This kind of reminds me of Ypres. Winston Churchill at one point suggested that the whole town be abandoned and made into a memorial. There is simply no hope whatsoever of visiting even a fraction of all the Allied cemetaries in the area; there are only a few German cemetaries, representing a tiny slice of the total German casualties. Commonwealth war graves are scattered throughout the town the way Starbucks are scattered through our cities. They're everywhere. And although they seem to be for the most part respected and impeccably maintained, the war was 100 years ago and life goes on. So then you get scenes like this...
Anyone with young children probably know who Ariana Grande is. I can't stand her as she used to be on some kids' shows and her way of acting pretty much just involves talking in a high-pitched voice. So she has this song out now with Iggy Azalea called "Problem". There is a guy in the song that whispers "I got one less problem without ya." Man, is he good-looking (although he needs to ditch the man jewelry). And I don't even really know what he looks like because except for some quick face shots, they only show his mouth. So I head off on a journey to find out who this is. Big Sean. So I look for pictures of Big Sean. And....I am disappointed. Pictures nowhere near as good as the video. Kind of dorky. I feel like I've been catfished. I've barely been able to watch him, um I mean the video, 10 more times. Ladies, for your viewing pleasure (well, start at :40, everything else is stupid and it's obvious she can't dance either, hell, I could do that routine--hands on hips, shake hips, point fake gun, rub face, hug myself--easy): I don't....why? Just...why? And where the hell did you find something like that? At least you spoilered it. Good grief.
Haha! It's a sacrifice you have to make to stare at him. And you should have known better after my last video. I said it was awful! Full disclaimer.
When I did a prom a few weeks back, that song embodied 75% of my song requests that night. When I played it, girls screamed so loud you could hear them inside the ISS.
Fuck me, the WDTs recently have been vanilla enough for me to get complacent and read through them at work. There are at least four people sitting behind me who may or may not have been looking in my direction when I clicked that, but I wasn't about to turn around to see. Lesson learnt.

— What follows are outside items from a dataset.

[Reductive pentose phosphate cycle (Calvin cycle) (module M00165, partly present)]
1. CO2 + D-Ribulose 1,5-bisphosphate => 3-Phospho-D-glycerate. Reaction R00024. No gene of this genome is placed on this step.
2. 3-Phospho-D-glycerate <=> 3-Phospho-D-glyceroyl phosphate. Reaction R01512 (pgk), as in step 7 of module M00001.
3. 3-Phospho-D-glyceroyl phosphate <=> D-Glyceraldehyde 3-phosphate. Reaction R01061 (gapA, gap), as in step 6 of module M00001.
4. D-Glyceraldehyde 3-phosphate <=> Glycerone phosphate. Reaction R01015 (tpiA), as in step 5 of module M00001.
5. D-Glyceraldehyde 3-phosphate + Glycerone phosphate <=> D-Fructose 1,6-bisphosphate. Reaction R01068 (fbaA), as in step 4 of module M00001.
6. D-Fructose 1,6-bisphosphate => D-Fructose 6-phosphate. D-Fructose 1,6-bisphosphate + H2O <=> D-Fructose 6-phosphate + Orthophosphate (R00762, EC 3.1.3.11). Catalysed by fructose-1,6-bisphosphatase II: glpX (GXP68_20670); fructose-1,6-bisphosphatase I: fbp (GXP68_19310).
7. D-Fructose 6-phosphate + D-Glyceraldehyde 3-phosphate <=> D-Erythrose 4-phosphate + D-Xylulose 5-phosphate. Reaction R01067 (tkt, GXP68_06635, GXP68_06640), as in step 8 of module M00004.
8. D-Erythrose 4-phosphate + Glycerone phosphate => Sedoheptulose 1,7-bisphosphate. Sedoheptulose 1,7-bisphosphate <=> Glycerone phosphate + D-Erythrose 4-phosphate (R01829, EC 4.1.2.13). Catalysed by fructose-bisphosphate aldolase, class II: fbaA.
9. From the product of step 7: D-Erythrose 4-phosphate + D-Fructose 6-phosphate <=> Sedoheptulose 7-phosphate + D-Glyceraldehyde 3-phosphate. Reaction R08575 (tal), as in step 7 of module M00004.
10. From the product of step 8: Sedoheptulose 1,7-bisphosphate => Sedoheptulose 7-phosphate. Reaction R01845. No gene of this genome is placed on this step.
11. Sedoheptulose 7-phosphate + D-Glyceraldehyde 3-phosphate <=> D-Ribose 5-phosphate + D-Xylulose 5-phosphate. Reaction R01641 (tkt, GXP68_06635, GXP68_06640), as in step 6 of module M00004.
12. D-Ribose 5-phosphate <=> D-Ribulose 5-phosphate. Reaction R01056 (rpiA), as in step 5 of module M00004.
13. From the product of step 11: D-Xylulose 5-phosphate <=> D-Ribulose 5-phosphate. Reaction R01529 (rpe, GXP68_02480), as in step 4 of module M00004.
14. D-Ribulose 5-phosphate => D-Ribulose 1,5-bisphosphate. ATP + D-Ribulose 5-phosphate <=> ADP + D-Ribulose 1,5-bisphosphate (R01523, EC 2.7.1.19). Catalysed by phosphoribulokinase: GXP68_01245.

[Semi-phosphorylative Entner-Doudoroff pathway, gluconate => glycerate-3P (module M00308, partly present)]
1. D-Gluconic acid => 2-Dehydro-3-deoxy-D-gluconate. Reaction R01538. No gene of this genome is placed on this step.
2. 2-Dehydro-3-deoxy-D-gluconate => 2-Dehydro-3-deoxy-6-phospho-D-gluconate. ATP + 2-Dehydro-3-deoxy-D-gluconate <=> ADP + 2-Dehydro-3-deoxy-6-phospho-D-gluconate (R01541, EC 2.7.1.45). Catalysed by 2-dehydro-3-deoxygluconokinase: GXP68_00485.
3. 2-Dehydro-3-deoxy-6-phospho-D-gluconate <=> D-Glyceraldehyde 3-phosphate + Pyruvate (R05605, EC 4.1.2.14). Catalysed by 2-dehydro-3-deoxyphosphogluconate aldolase / (4S)-4-hydroxy-2-oxoglutarate aldolase: GXP68_09695.
4. D-Glyceraldehyde 3-phosphate <=> 3-Phospho-D-glyceroyl phosphate. Reaction R01061 (gapA, gap), as in step 6 of module M00001.
5. 3-Phospho-D-glyceroyl phosphate <=> 3-Phospho-D-glycerate. Reaction R01512 (pgk), as in step 7 of module M00001.

[Serine biosynthesis, glycerate-3P => serine (module M00020, partly present)]
1. 3-Phospho-D-glycerate => 3-Phosphonooxypyruvate. 3-Phospho-D-glycerate + NAD+ <=> 3-Phosphonooxypyruvate + NADH + H+ (R01513, EC 1.1.1.95). Catalysed by D-3-phosphoglycerate dehydrogenase / 2-oxoglutarate reductase: serA (GXP68_02920).
2. 3-Phosphonooxypyruvate => O-Phospho-L-serine. Reaction R04173. No gene of this genome is placed on this step.
3. O-Phospho-L-serine => L-Serine. O-Phospho-L-serine + H2O <=> L-Serine + Orthophosphate (R00582, EC 3.1.3.3). Catalysed by phosphoserine phosphatase: serB (GXP68_17835).

[C4-dicarboxylic acid cycle, phosphoenolpyruvate carboxykinase type (module M00170, partly present)]
1. Phosphoenolpyruvate => Oxaloacetate. Orthophosphate + Oxaloacetate <=> H2O + Phosphoenolpyruvate + CO2 (R00345, EC 4.1.1.31). Catalysed by phosphoenolpyruvate carboxylase: ppc (GXP68_20590).
2. Oxaloacetate <=> L-Aspartate. Reaction R00355. No gene of this genome is placed on this step.
3. L-Aspartate <=> Oxaloacetate. Reaction R00355. No gene of this genome is placed on this step.
4. Oxaloacetate => Phosphoenolpyruvate. ATP + Oxaloacetate <=> ADP + Phosphoenolpyruvate + CO2 (R00341, EC 4.1.1.49). Catalysed by phosphoenolpyruvate carboxykinase (ATP): pckA (GXP68_01025).

[Further reactions]
  Acetyl-CoA => Malonyl-CoA. ATP + Acetyl-CoA + HCO3- <=> ADP + Orthophosphate + Malonyl-CoA (R00742, EC 6.4.1.2). Catalysed by acetyl-CoA carboxylase, biotin carboxylase subunit: accC (GXP68_18790); acetyl-CoA carboxylase carboxyl transferase subunit alpha: accA (GXP68_03660); acetyl-CoA carboxylase carboxyl transferase subunit beta: accD (GXP68_06540); acetyl-CoA carboxylase biotin carboxyl carrier protein: accB (GXP68_18785).
  3-Hydroxypropionyl-CoA => Propenoyl-CoA. 3-Hydroxypropionyl-CoA <=> Propenoyl-CoA + H2O (R03045, EC 4.2.1.17). Catalysed by 3-hydroxyacyl-CoA dehydrogenase / enoyl-CoA hydratase / 3-hydroxybutyryl-CoA epimerase: fadJ (GXP68_06425); 3-hydroxyacyl-CoA dehydrogenase / enoyl-CoA hydratase / 3-hydroxybutyryl-CoA epimerase / enoyl-CoA isomerase: fadB (GXP68_19900).
  Crotonoyl-CoA <=> (S)-3-Hydroxybutanoyl-CoA. (S)-3-Hydroxybutanoyl-CoA <=> Crotonoyl-CoA + H2O (R03026, EC 4.2.1.17). Catalysed by 3-hydroxyacyl-CoA dehydrogenase / enoyl-CoA hydratase / 3-hydroxybutyryl-CoA epimerase: fadJ; 3-hydroxyacyl-CoA dehydrogenase / enoyl-CoA hydratase / 3-hydroxybutyryl-CoA epimerase / enoyl-CoA isomerase: fadB.
  (S)-3-Hydroxybutanoyl-CoA <=> Acetoacetyl-CoA. (S)-3-Hydroxybutanoyl-CoA + NAD+ <=> Acetoacetyl-CoA + NADH + H+ (R01975, EC 1.1.1.35). Catalysed by 3-hydroxyacyl-CoA dehydrogenase / enoyl-CoA hydratase / 3-hydroxybutyryl-CoA epimerase: fadJ; 3-hydroxyacyl-CoA dehydrogenase / enoyl-CoA hydratase / 3-hydroxybutyryl-CoA epimerase / enoyl-CoA isomerase: fadB.
  Acetoacetyl-CoA <=> Acetyl-CoA. 2 Acetyl-CoA <=> CoA + Acetoacetyl-CoA (R00238, EC 2.3.1.9). Catalysed by acetyl-CoA C-acetyltransferase: GXP68_20060.
  Hydrogen peroxide => Oxygen. 2 Hydrogen peroxide <=> Oxygen + 2 H2O (R00009, EC 1.11.1.6). Catalysed by catalase: GXP68_06795, GXP68_13055, katE (GXP68_19985).
  Glycine => L-Serine. 5,10-Methylenetetrahydrofolate + Glycine + H2O <=> Tetrahydrofolate + L-Serine (R00945, EC 2.1.2.1). Catalysed by glycine hydroxymethyltransferase: GXP68_15640.
  (S)-Malate <=> Pyruvate. (S)-Malate + NAD+ <=> Pyruvate + CO2 + NADH + H+ (R00214, EC 1.1.1.38). Catalysed by malate dehydrogenase (oxaloacetate-decarboxylating): GXP68_13920.
  Acetate => Acetyl-CoA. ATP + Acetate + CoA <=> AMP + Diphosphate + Acetyl-CoA (R00235, EC 6.2.1.1). Catalysed by acetyl-CoA synthetase: acs (GXP68_19670).
  10-Formyltetrahydrofolate => 5,10-Methenyltetrahydrofolate. 5,10-Methenyltetrahydrofolate + H2O <=> 10-Formyltetrahydrofolate + H+ (R01655, EC 3.5.4.9). Catalysed by methylenetetrahydrofolate dehydrogenase (NADP+) / methenyltetrahydrofolate cyclohydrolase: folD (GXP68_04975).
  5,10-Methenyltetrahydrofolate => 5,10-Methylenetetrahydrofolate. 5,10-Methylenetetrahydrofolate + NADP+ <=> 5,10-Methenyltetrahydrofolate + NADPH (R01220, EC 1.5.1.5). Catalysed by methylenetetrahydrofolate dehydrogenase (NADP+) / methenyltetrahydrofolate cyclohydrolase: folD.
  5,10-Methylenetetrahydrofolate => 5-Methyltetrahydrofolate. 5-Methyltetrahydrofolate + NAD+ <=> 5,10-Methylenetetrahydrofolate + NADH + H+ (R07168, EC 1.5.1.54). Catalysed by methylenetetrahydrofolate reductase (NADH): metF (GXP68_20595).
  D-arabino-Hex-3-ulose 6-phosphate <=> D-Fructose 6-phosphate (R05339, EC 5.3.1.27). Catalysed by 6-phospho-3-hexuloisomerase: GXP68_02485.
  (S)-Malate <=> Pyruvate + CO2. (S)-Malate + NADP+ <=> Pyruvate + CO2 + NADPH + H+ (R00216, EC 1.1.1.40). Catalysed by malate dehydrogenase (oxaloacetate-decarboxylating)(NADP+): maeB (GXP68_05720).
  D-Ribose 5-phosphate <=> 5-Phospho-alpha-D-ribose 1-diphosphate. ATP + D-Ribose 5-phosphate <=> AMP + 5-Phospho-alpha-D-ribose 1-diphosphate (R01049, EC 2.7.6.1). Catalysed by ribose-phosphate pyrophosphokinase: GXP68_09430.
  (Z)-But-2-ene-1,2,3-tricarboxylate <=> (2S,3R)-3-Hydroxybutane-1,2,3-tricarboxylate. (2S,3R)-3-Hydroxybutane-1,2,3-tricarboxylate <=> (Z)-But-2-ene-1,2,3-tricarboxylate + H2O (R04425, EC 4.2.1.99). Catalysed by aconitate hydratase 2 / 2-methylisocitrate dehydratase: acnB; aconitate hydratase A / 2-methylisocitrate dehydratase: acnA.
  Crotonoyl-CoA => Butanoyl-CoA. Butanoyl-CoA + NAD+ <=> Crotonoyl-CoA + NADH + H+ (R01171, EC 1.3.1.44). Catalysed by enoyl-[acyl-carrier protein] reductase / trans-2-enoyl-CoA reductase (NAD+): GXP68_07370.
  2-Oxoglutarate => Succinyl-CoA. 2-Oxoglutarate + CoA + NAD+ <=> Succinyl-CoA + CO2 + NADH + H+ (R08549, EC 1.2.1.105). Catalysed by 2-oxoglutarate dehydrogenase E1 component: sucA; dihydrolipoyl dehydrogenase: lpdA; 2-oxoglutarate dehydrogenase E2 component (dihydrolipoamide succinyltransferase): odhB.
  alpha-D-Glucose 6-phosphate <=> beta-D-Fructose 6-phosphate (R02740, EC 5.3.1.9). Catalysed by glucose-6-phosphate isomerase: pgi.
  L-Serine => Ammonia + Pyruvate. L-Serine <=> Pyruvate + Ammonia (R00220, EC 4.3.1.17, 4.3.1.19). Catalysed by L-serine dehydratase: GXP68_07985, GXP68_17995; threonine dehydratase: ilvA (GXP68_20430).
  Ammonia => Carbamoyl phosphate. ATP + Ammonia + HCO3- <=> ADP + Carbamoyl phosphate + H2O (R00150, EC 2.7.2.2). Catalysed by carbamate kinase: GXP68_18245.
  Formaldehyde => Formate. S-Formylglutathione + H2O <=> Formate + Glutathione (R00527, EC 3.1.2.12). Catalysed by S-formylglutathione hydrolase: fghA (GXP68_13980).
  Formaldehyde => Formate. S-(Hydroxymethyl)glutathione + NAD+ <=> S-Formylglutathione + NADH + H+ (R06983, EC 1.1.1.284). Catalysed by S-(hydroxymethyl)glutathione dehydrogenase / alcohol dehydrogenase: GXP68_13975.
  Formaldehyde => 5,10-Methylenetetrahydromethanopterin. 5,6,7,8-Tetrahydromethanopterin + Formaldehyde <=> 5,10-Methylenetetrahydromethanopterin + H2O (R08058, EC 4.2.1.147). Catalysed by 5,6,7,8-tetrahydromethanopterin hydro-lyase: fae (GXP68_21270).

Where do you work? Just find a way to explain that as being work-related, there must be a way. I will defend the always NSFW policy to the death, not unlike 'Muricans with their freedom. I got banned from countless chatrooms in the 90's in the hope that one day my children, and my children's children, would not have to use NSFW tags when posting lesbian comedy porn on the internet.
That's a great thing about the WDT: unpredictability combined with shock treatment thanks to spoiler tags. For instance, the spoiler below might have an unearthly hot chick, on the other hand it might be aftermath photo of a fatal lathe accident. Only one way to find out.... Spoiler You are rewarded for having a stomach.
I'm sitting on my back porch watching the Rangers game while I lift, and there are june bugs attacking my porch screen. I fucking hate june bugs.
Last summer of high school way back when, I was ripping back from Grand Bend on my motorcycle and was just relaxing from some aggressive riding by slowing down, sitting up, and flipping up the visor on my helmet. SMACK. June bug hit me in the face at 100 km/h... almost knocked me the fuck out. Yeah, I hate June Bugs too.
They like three things: tops of trees, up your pant legs and in your hair. Badminton rackets or the flamethrowers from The Thing are the only option for those creepy, dense bastards. They are STILL infesting the lake towns around here at dusk, fuckers just won't go away.
I treated the front yard for grubs but didn't get to do the back. So even though they didn't thrive in front, they did in back AND there's a creek that runs behind my house. So yay.
They're better than lovebugs. Some years when they are particularly thick, swarms of them imprint their bodies on the hood of your car. Scientists need to study the innards of fallen love bugs because they could formulate the worlds strongest glue.
Love bugs do not attack. June Bugs attack...Love Bugs just swarm and are in the air. Which is also annoying but not like a fucking brown stinky gross bug trying to clinch itself onto your body.